The danger of viruses extends beyond personal computers and business networks. Malware can target the systems that control physical infrastructure: power grids, water treatment plants, manufacturing equipment, and communication networks. Researchers at Georgia Tech demonstrated this by infecting an industrial controller connected to a motor, causing it to spin at unsafe speeds. In real-world scenarios, this type of attack could shut off power relays, disable water pumps, or disrupt telephone and internet services.

The implications are severe. Hospitals running on compromised systems can’t access patient records or operate critical equipment. A power grid taken offline in winter puts lives at risk. These aren’t hypothetical scenarios. Attacks on infrastructure have already occurred in multiple countries, and the systems controlling much of this infrastructure were designed decades ago with minimal security in mind.

How to Tell Your Computer Is Infected

Many viruses are designed to stay hidden, but infections often produce noticeable symptoms if you know what to look for. A computer that suddenly runs much slower than usual, takes a long time to start up, or freezes frequently may be infected. Unexpected pop-ups are another red flag, especially ones claiming something is wrong with your PC and urging you to click. These pop-ups can install additional malware if you click anywhere on them, including the close or cancel buttons.

Other signs include programs opening or closing on their own, files that have moved or disappeared, unfamiliar programs appearing in your startup list, and your hard drive or fans running constantly even when you’re not doing anything demanding. Unusual spikes in network activity, which you can check through your operating system’s activity monitor, suggest something on your machine is sending data out. If your browser redirects you to unfamiliar websites or your homepage changes without your input, that’s another strong indicator.

Why Viruses Keep Getting More Costly

The financial toll of computer viruses and malware continues to climb because attacks are becoming more targeted and more sophisticated. The $16 billion in losses reported to the FBI in 2024 only reflects what victims actually reported. The true figure is almost certainly higher, since many individuals and small businesses never file complaints. Investment fraud involving cryptocurrency alone accounted for over $6.5 billion of those losses.

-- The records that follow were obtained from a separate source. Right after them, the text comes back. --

- 107752899: 5'-AMP-activated protein kinase subunit gamma-1-like [K07200]
- 107708574: 5'-AMP-activated protein kinase subunit gamma-1-like [K07200]
- nlk2 (107756449): serine/threonine-protein kinase NLK-like [K04468; EC 2.7.11.24]
- 107746660: serine/threonine-protein kinase NLK [K04468; EC 2.7.11.24]
- 107754939: serine/threonine-protein kinase NLK2-like [K04468; EC 2.7.11.24]
- 107710887: serine/threonine-protein kinase NLK2-like [K04468; EC 2.7.11.24]
- 107718976: S-phase kinase-associated protein 2-like isoform X1 [K03875]
- 107706432: S-phase kinase-associated protein 2-like [K03875]
- mdm2 (107710681): E3 ubiquitin-protein ligase Mdm2 [K06643; EC 2.3.2.27]
- 107737846: E3 ubiquitin-protein ligase Mdm2-like [K06643; EC 2.3.2.27]
- setd7 (107756477): histone-lysine N-methyltransferase SETD7 [K11431; EC 2.1.1.364]
- 107755349: CREB-binding protein-like isoform X1 [K04498; EC 2.3.1.48]
- 107723602: histone acetyltransferase p300-like isoform X1 [K04498; EC 2.3.1.48]
- 107709650: histone acetyltransferase p300-like isoform X1 [K04498; EC 2.3.1.48]
- 107718619: CREB-binding protein-like [K04498; EC 2.3.1.48]
- 107715623: CREB-binding protein-like [K04498; EC 2.3.1.48]
- 107742089: CREB-binding protein-like isoform X1 [K04498; EC 2.3.1.48]
- 107734181: LOW QUALITY PROTEIN: histone acetyltransferase p300-like [K04498; EC 2.3.1.48]
- 107748789: histone acetyltransferase p300-like [K04498; EC 2.3.1.48]
- 107728320: NAD-dependent protein deacetylase sirtuin-1-like [K11411; EC 2.3.1.286]
- 107750137: NAD-dependent protein deacetylase sirtuin-1-like [K11411; EC 2.3.1.286]
- 107733822: ubiquitin carboxyl-terminal hydrolase 7-like [K11838; EC 3.4.19.12]
- usp7 (107738626): ubiquitin carboxyl-terminal hydrolase 7 isoform X1 [K11838; EC 3.4.19.12]
- slc2a4 (107757841): solute carrier family 2, facilitated glucose transporter member 4 [K07191]
- mapk8a (107707207): mitogen-activated protein kinase 8B isoform X1 [K04440; EC 2.7.11.24]
- 107719076: mitogen-activated protein kinase 10 isoform X1 [K04440; EC 2.7.11.24]
- 107720002: mitogen-activated protein kinase 8 isoform X1 [K04440; EC 2.7.11.24]
- 107749917: mitogen-activated protein kinase 9-like [K04440; EC 2.7.11.24]
- 107749009: mitogen-activated protein kinase 10-like isoform X1 [K04440; EC 2.7.11.24]
- mapk9 (107756804): mitogen-activated protein kinase 9-like isoform X1 [K04440; EC 2.7.11.24]
- 107709004: mitogen-activated protein kinase 8-like isoform X1 [K04440; EC 2.7.11.24]
- 107755307: insulin-like growth factor I [K05459]
- igf1 (107744912): insulin-like growth factor I, adult form [K05459]
- 107725558: insulin-like growth factor I, adult form isoform X1 [K05459]
- 107706937: insulin-like growth factor 1 receptor isoform X1 [K05087; EC 2.7.10.1]
- 107708213: insulin-like growth factor 1 receptor [K05087; EC 2.7.10.1]
- 107741044: insulin-like growth factor 1 receptor [K05087; EC 2.7.10.1]
- igf1ra (107738680): insulin-like growth factor 1 receptor isoform X1 [K05087; EC 2.7.10.1]
- 107730741: insulin-like [K04526]
- 107729420: insulin-like [K04526]
- 107734121: insulin [K04526]
- 107736649: insulin-like [K04526]
- 107746436: insulin-like [K04526]
- 107707184: uncharacterized protein LOC107707184 [K04526]
- 107706379: insulin receptor-like [K04527; EC 2.7.10.1]
- 107738166: insulin receptor-like [K04527; EC 2.7.10.1]
- insrb (107755985): insulin receptor-like [K04527; EC 2.7.10.1]
- 107730864: insulin receptor substrate 1-B-like [K16172]
- 107751987: insulin receptor substrate 1-B-like [K16172]
- 107711568: insulin receptor substrate 2-B-like isoform X1 [K07187]
- 107716007: insulin receptor substrate 2-B-like [K07187]
- irs2a (107707846): insulin receptor substrate 2-like [K07187]
- 107715923: insulin receptor substrate 2-like [K07187]
- 107721603: insulin receptor substrate 2-like isoform X1 [K07187]
- 107707924: insulin receptor substrate 2-B-like [K07187]
- irs4a (107742428): insulin receptor substrate 2-A-like isoform X1 [K07187]
- pik3ca (107718208): phosphatidylinositol 4,5-bisphosphate 3-kinase catalytic subunit alpha isoform [K00922; EC 2.7.1.153]
- 107718809: phosphatidylinositol 4,5-bisphosphate 3-kinase catalytic subunit delta isoform-like [K00922; EC 2.7.1.153]
- 107719529: phosphatidylinositol 4,5-bisphosphate 3-kinase catalytic subunit alpha isoform-like [K00922; EC 2.7.1.153]
- 107726123: phosphatidylinositol 4,5-bisphosphate 3-kinase catalytic subunit beta isoform-like [K00922; EC 2.7.1.153]
- 107708832: phosphatidylinositol 4,5-bisphosphate 3-kinase catalytic subunit delta isoform-like isoform X1 [K00922; EC 2.7.1.153]
- 107747314: phosphatidylinositol 4,5-bisphosphate 3-kinase catalytic subunit beta isoform-like isoform X1 [K00922; EC 2.7.1.153]
- pik3r3b (107717145): phosphatidylinositol 3-kinase regulatory subunit gamma-like [K02649]
- 107730332: phosphatidylinositol 3-kinase regulatory subunit alpha-like [K02649]
- 107722495: phosphatidylinositol 3-kinase regulatory subunit beta-like [K02649]
- 107731623: phosphatidylinositol 3-kinase regulatory subunit gamma-like [K02649]
- 107709897: phosphatidylinositol 3-kinase regulatory subunit gamma-like [K02649]
- pik3r3a (107727530): phosphatidylinositol 3-kinase regulatory subunit gamma isoform X1 [K02649]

For individuals, the costs include stolen money, the expense of replacing damaged hardware, lost productivity, and the time spent recovering accounts and monitoring credit. For businesses, add legal liability, regulatory fines, lost customer trust, and operational downtime. The gap between the cost of preventing infection (keeping software updated, using reputable security tools, being cautious with email attachments and downloads) and the cost of recovering from one is enormous. Prevention is measured in minutes and modest expense. Recovery is measured in weeks, thousands of dollars, and sometimes permanent loss.